Just as with nutrition, I don’t stress out about getting the balance right hour to hour or even day to day. Throughout the course of the week, though, I do try to make corrections if I feel guilty night after night about not spending enough time with the kids.

Accept that writing takes time, and that time will be subtracted from your day. It sounds silly, but many mothers believe they can sort of sneak writing in around the edges while taking care of everything else at the same level as when they’re not writing. This is crazy. If you’re spending time writing, you’re not spending time on something else, so that something else won’t get done. You have to decide what’s more important to get done, writing or the other thing, and that’s all there is to it.

Someone asked J. K. Rowling how she managed to write a series of bestselling books while raising a baby alone, and she said, “I didn’t do housework for four years! I’m not Superwoman, and living in squalor, that was the answer.” Sometimes I look at how squalid my house is, and I think, “Damn, I better do some better writing, to justify this.” Either that, or write up a few cheap listicles and then go scrub the shower.

Power through the troughs. There are times when I sit down to my computer like a cat with six different mice to chase, and I just can’t decide which one looks the tastiest. And there are times when the alphabet looks soggy and unfamiliar, and I have a hard time fighting my way all the way through a sentence until I reach the predicate. You’d think I’d write better when I’m refreshed, rested, and feeling upbeat and optimistic, and that it would be harder to write in times of extreme exhaustion, but in fact it doesn’t have anything to do with anything.

Every single writer I have ever talked to goes through this crap sometimes. It’s horrible. It will make you think you’re on your way to EOBD (Early Onset Brain Death), and whatever success you’ve had in the past was just some combination of luck and trickery, and now you’re done, just done, and everyone has been laughing at you for years.

Keep writing anyway, bucko. Eventually that fickle muse will find her way back to your shoulder, so you better be already in the habit of working when she does.

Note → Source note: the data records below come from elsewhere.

Organism: Homo sapiens
Source: Enrichr library Enrichr Users Contributed Lists 2020
Set type: gene lists contributed by users
Resource: https://maayanlab.cloud/Enrichr

Genes (105):
ABI1, ACACA, ACVR1, ADK, AKAP13, ALCAM, ANKHD1, ANKHD1-EIF4EBP3, ANTXR2, AP1G1, ARHGAP42, ARHGEF12, ARID1B, ASXL2, ATAD2B, BCR, BIRC6, BTAF1, CAPRIN1, CCNY, CDH2, CDK8, CELF1, CEP85L, CNOT6L,
CPEB4, CREBBP, CSDE1, CSNK1G3, CTNNA1, CUL3, DENND5B, FAM120A, FBXO11, FBXW11, FLNB, FMNL2, FNDC3B, FUBP1, GPATCH8, GSK3B, HNRNPUL1, HSD17B12, IQGAP2, JADE1, KAT2B, KDM3B, KDM6A, KLHL13, KMT2A,
KYNU, LGR4, MAGI1, MAGI3, MET, MKLN1, MTSS1, MYO10, NCKAP1, NIPBL, NR2C2, NUP50, NUP98, PCYT1A, PDIA6, PHLDB2, PRR16, PSD3, PTPN11, QSER1, RANBP2, RBM6, RNF111, RNF13, RNF169,
SAV1, SEC63, SERINC5, SIK3, SLMAP, SNAP23, SNTB1, SORBS2, STAG2, STIM2, TAX1BP1, TBL1X, TBL1Y, TEX2, TLE4, TMCC1, TNRC6B, TRAF3, TRIM33, TRIO, UBE2D3, UBE3A, UBR5, USP34, VAPA,
VAV2, VWA8, WAC, WDR33, ZFYVE1

Gene set: MD Driver
Organism: Mus musculus
Source: miEAA, TransmiR Transcription factors precursor

microRNAs (260):
mmu-mir-3069, mmu-mir-5098, mmu-mir-3076, mmu-mir-7659, mmu-mir-24-1, mmu-mir-185, mmu-mir-546, mmu-mir-6937, mmu-mir-1958, mmu-mir-7039, mmu-mir-340, mmu-mir-12192, mmu-mir-7057, mmu-mir-200c, mmu-mir-99b, mmu-mir-7024, mmu-mir-7052, mmu-mir-10b, mmu-mir-7050, mmu-mir-8119, mmu-mir-1970c, mmu-mir-301b, mmu-mir-6942, mmu-mir-343, mmu-mir-5116,
mmu-mir-6236, mmu-mir-702, mmu-mir-8107, mmu-mir-1942, mmu-mir-5627, mmu-mir-3062, mmu-mir-12196, mmu-mir-6955, mmu-mir-5618, mmu-mir-8114, mmu-mir-126a, mmu-mir-141, mmu-mir-151, mmu-mir-7040, mmu-mir-7212, mmu-mir-6993, mmu-mir-345, mmu-mir-7663, mmu-mir-6947, mmu-mir-7076, mmu-mir-664, mmu-mir-8098, mmu-mir-7036a, mmu-mir-7025, mmu-mir-7041,
mmu-mir-212, mmu-mir-7091, mmu-mir-6975, mmu-mir-6399, mmu-mir-6990, mmu-mir-7687, mmu-mir-1966, mmu-mir-8092, mmu-mir-7085, mmu-mir-1950, mmu-mir-7059, mmu-mir-7051, mmu-mir-137, mmu-mir-3098, mmu-mir-23b, mmu-mir-12191, mmu-mir-7237, mmu-mir-6999, mmu-mir-6941, mmu-let-7a-2, mmu-mir-7079, mmu-mir-7677, mmu-mir-330, mmu-mir-6909, mmu-mir-12181,
mmu-mir-5133, mmu-mir-7674, mmu-mir-7657, mmu-mir-3066, mmu-mir-6927, mmu-mir-8094, mmu-mir-7a-1, mmu-mir-3473d, mmu-mir-1949, mmu-mir-3073a, mmu-mir-7655, mmu-mir-7074, mmu-mir-693, mmu-mir-3058, mmu-mir-29a, mmu-mir-7116, mmu-mir-7034, mmu-mir-9-2, mmu-mir-1904, mmu-mir-7213, mmu-mir-27b, mmu-mir-207, mmu-mir-3091, mmu-mir-33, mmu-mir-5130,
mmu-mir-8115, mmu-mir-130a, mmu-mir-146b, mmu-mir-6963, mmu-mir-1967, mmu-mir-3064, mmu-mir-1946b, mmu-mir-26b, mmu-mir-7068, mmu-mir-6926, mmu-mir-3074-1, mmu-mir-1892, mmu-mir-6921, mmu-mir-6902, mmu-mir-3100, mmu-mir-6374, mmu-mir-5103, mmu-let-7i, mmu-mir-196a-1, mmu-mir-744, mmu-mir-8108, mmu-mir-7048, mmu-let-7g, mmu-mir-7061, mmu-mir-1956,
mmu-mir-1954, mmu-mir-31, mmu-mir-1938, mmu-mir-5100, mmu-mir-7661, mmu-mir-7089, mmu-mir-1291, mmu-mir-7682, mmu-mir-7018, mmu-mir-3102, mmu-mir-3083b, mmu-mir-6417, mmu-mir-7664, mmu-mir-5131, mmu-mir-7001, mmu-mir-6964, mmu-mir-5104b, mmu-mir-7671, mmu-mir-6345, mmu-mir-30a, mmu-mir-5619, mmu-mir-5134, mmu-mir-6539, mmu-mir-7685, mmu-mir-6541,
mmu-mir-6965, mmu-mir-30d, mmu-mir-7239, mmu-let-7e, mmu-mir-8112, mmu-mir-874, mmu-mir-6976, mmu-mir-3084-1, mmu-mir-7665, mmu-mir-7662, mmu-mir-7115, mmu-mir-7668, mmu-mir-12197, mmu-mir-6904, mmu-mir-3109, mmu-mir-6987, mmu-mir-1982, mmu-mir-6538, mmu-mir-6546, mmu-mir-5136, mmu-mir-7016, mmu-mir-6954, mmu-mir-1960, mmu-mir-1905, mmu-mir-12185,
mmu-mir-6919, mmu-mir-1199, mmu-mir-93, mmu-mir-6979, mmu-mir-6400, mmu-mir-3082, mmu-mir-6943, mmu-mir-3088, mmu-mir-3057, mmu-mir-5123, mmu-mir-8120, mmu-mir-455, mmu-mir-7650, mmu-mir-5709, mmu-mir-6988, mmu-mir-6917, mmu-mir-130b, mmu-mir-301a, mmu-mir-9718, mmu-mir-7092, mmu-mir-1933, mmu-mir-6932, mmu-mir-125a, mmu-mir-695, mmu-mir-6982,
mmu-mir-7220, mmu-mir-7667, mmu-mir-3101, mmu-mir-5113, mmu-mir-7023, mmu-mir-762, mmu-mir-6930, mmu-mir-6924, mmu-mir-101c, mmu-mir-29b-1, mmu-mir-6898, mmu-mir-6925, mmu-mir-132, mmu-mir-709, mmu-mir-6956, mmu-mir-592, mmu-mir-7063, mmu-mir-7014, mmu-mir-7043, mmu-mir-103-2, mmu-mir-1930, mmu-mir-7027, mmu-mir-7012, mmu-mir-7087, mmu-mir-8111,
mmu-mir-6951, mmu-mir-3089, mmu-mir-6403, mmu-mir-6923, mmu-mir-5110, mmu-mir-8103, mmu-mir-6391, mmu-mir-196b, mmu-mir-6911, mmu-mir-6409, mmu-mir-3077, mmu-mir-692-1, mmu-mir-125b-1, mmu-mir-7b, mmu-mir-103-1, mmu-mir-6910, mmu-mir-186, mmu-mir-6369, mmu-mir-1931, mmu-mir-6386, mmu-mir-6958, mmu-mir-7004, mmu-mir-6991, mmu-mir-3968, mmu-mir-6913,
mmu-mir-6996, mmu-mir-706, mmu-mir-6418, mmu-mir-3473g, mmu-mir-7075, mmu-mir-7036b, mmu-mir-25, mmu-mir-106b, mmu-mir-8093, mmu-mir-6922

microRNA set: Tfap2a
pyrantel pamoate
Homo sapiens, DSigDB

Evidence: PubChem bioassay activity

Targets (4):
- GALK1 (galactokinase 1): Potency 42.1285 uM
- VDR (vitamin D receptor): Potency 35.4813 uM
- MAPT (microtubule associated protein tau): Potency 14.1254 uM
- USP1 (ubiquitin specific peptidase 1): Potency 50.1187 uM
Disease: Primary angle-closure glaucoma
Species: Homo sapiens
Database: DisGeNET, all sources
UMLS: C0017606
Class: Disease or Syndrome

Score 0.1 to 0.3 (7):
COL11A1, PLEKHA7, GLIS3, FERMT2, EPDR1, SFRP4, C10orf53

Score below 0.1, mostly text-mined (80):
MMP9 ST18 PCMTD1 HGF PACC1 MFRP CHAT MTHFR NOS3 NTF4 SPARC TGFB2 ABCC5 CALCRL ATOH7 ABCA1 APOE AQP1 BRCA1 C3 CAT RUNX1T1 CDC42 CDR1 AKR1C4
COL1A1 CST3 CCN2 CTSD CYP1B1 CYP2B6 DBN1 DCN EIF2D ELN F2 GSTM1 HLA-DPA1 HSPA4 IL1A IL1B KDR LOX LOXL1 LOXL2 MMP1 MYOC NEB NT5E OGG1
PLXNA2 RAC1 CCL2 SOD2 SPP1 TGFB1 THBS1 TP53 PDE5A DPM2 OPTN TXNRD2 PDIA5 KERA TMCO1 PARL BIRC6 CIAO3 ACD OPA3 ZNRF3 MINDY4 FBLN7 HTR3C HTR3D
VSX2 EEIG1 PRSS56 LGTN LOC110599580
# cDC1 CD141-positive myeloid dendritic cell, lung

Organism: Homo sapiens
Source: Human Reference Atlas ASCT+B tables
Organ: lung

Gene markers (11):
- FLT3 (fms related receptor tyrosine kinase 3)
- CADM1 (cell adhesion molecule 1)
- FCER1G (Fc epsilon receptor Ig)
- CLEC9A (C-type lectin domain containing 9A)
- PTPRC (protein tyrosine phosphatase receptor type C)
- THBD (thrombomodulin)
- CORO1A (coronin 1A)
- C1orf162 (chromosome 1 open reading frame 162)
- CD53 (CD53 molecule)
- HLA-DRB1 (major histocompatibility complex, class II, DR beta 1)
- CLEC7A (C-type lectin domain containing 7A)

Protein markers (4):
CLEC9A PTPRC THBD XCR1

Located in: immune system of respiratory tract
# Iqsec3

Organism: Mus musculus
Source: miEAA, miRTarBase mature

microRNAs (5):
mmu-miR-377-3p, mmu-miR-466q, mmu-miR-342-3p, mmu-miR-136-5p, mmu-miR-2136
Organism: Homo sapiens
Source: Gene Ontology annotations
Aspect: biological process
Evidence codes: IBA biological aspect of ancestor; IDA direct assay; IEA electronic annotation; IMP mutant phenotype; ISS sequence or structural similarity; NAS non-traceable author statement; TAS traceable author statement

Genes annotated directly (15):
- POLH (DNA polymerase eta): involved in, IDA PMID:17563354
- WRNIP1 (WRN helicase interacting protein 1): involved in, IDA PMID:15670210; IBA
- RRM1 (ribonucleotide reductase catalytic subunit M1): involved in, NAS PMID:10716435; IDA PMID:12615712
- WRN (WRN RecQ like helicase): involved in, IDA PMID:17563354
- POLD1 (DNA polymerase delta 1, catalytic subunit): involved in, IMP PMID:1730053; IDA PMID:24191025; IDA PMID:3335506
- RRM2B (ribonucleotide reductase regulatory TP53 inducible subunit M2B): involved in, NAS PMID:10716435; IDA PMID:11719458; IDA PMID:12615712
- POLE (DNA polymerase epsilon, catalytic subunit): involved in, IMP PMID:1730053
- RFC3 (replication factor C subunit 3): involved in, TAS PMID:9488738
- POLD3 (DNA polymerase delta 3, accessory subunit): involved in, NAS PMID:7910606
- HROB (homologous recombination factor with OB-fold): involved in, IMP PMID:31467087
- RRM2 (ribonucleotide reductase regulatory subunit M2): involved in, IDA PMID:12615712
- CDKN2D (cyclin dependent kinase inhibitor 2D): involved in, IMP PMID:15750620
- SIRT1 (sirtuin 1): involved in, ISS; IEA
- POLD4 (DNA polymerase delta 4, accessory subunit): involved in, IEA; IBA
- POLA1 (DNA polymerase alpha 1, catalytic subunit): involved in, IMP PMID:11470886; IBA

Complexes and other annotated entities (1):
- Ribonucleoside-diphosphate reductase RR1 complex, RRM2B variant: involved in, NAS PMID:10716435

Further genes annotated to more specific terms (2):
- SYCP1 (synaptonemal complex protein 1)
- SPATA22 (spermatogenesis associated 22)

GO term: DNA synthesis involved in DNA repair
Synthesis of DNA that proceeds from the broken 3' single-strand DNA end and uses the homologous intact duplex as the template.
Identifier: GO:0000731
Parent terms: is a DNA biosynthetic process; part of DNA repair
Child terms with annotated genes: meiotic DNA repair synthesis (2); DNA synthesis involved in UV-damage excision repair (1)
Relations of Homo sapiens TSSK3 in MSigDB transcription factor motif sets, through Pathway Commons

TSSK3 has its expression controlled by AR; ARNT; CUX1; DBP; ESRRA; GATA1; GTF3A; HIF1A; HSF1; HSF2; MAZ; MEF2A; MYC; NR3C1; POU3F2; SMAD1; SOX9; SP1; TEF; TFAP2A; TFAP2C; VDR; YY1.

There is one consolation to writing when you feel zero inspiration, and that is to remind yourself that you’re not struggling, you’re in training. Every time you finish an essay without the aid of delight, you’ve completed another round of training for when delight in writing returns (and it will return). Every time you force yourself to express something you don’t care much about because life is meaningless and whatnot, you’ll find your mind that much more agile and responsive when the ideas again come waltzing up one after another, begging for a dance. Tra la la!

Husband. Back when I was writing for my rinky dink little Blogspot blog with twenty-seven readers, my husband saw that it was important for my mental health, and didn’t make me feel bad for spending time writing almost every day, even when there wasn’t even the hint of getting paid for it. Without him making time and space for me to write, and without him reassuring me that it was important to him because it was important to me, I would probably have scrapped it years ago. So now you know whose fault it is that I keep cranking it out! If you don’t have a husband like this, see if you can find a friend who will reassure you that you’re good, and believe them, dammit. 

It may just be that you can’t all the writing you want to do right now. There are just too many other things going on. Kids too needy, obligations too pressing, sleep too not-having-enough. I firmly believe that writers will always find a way to write, somehow. It’s a sickness. It’s a compulsion. It’s a thing that will fight its way back up to the surface when the time is right. Writers gonna write, so if you’re a writer, you will find yourself writing. Right?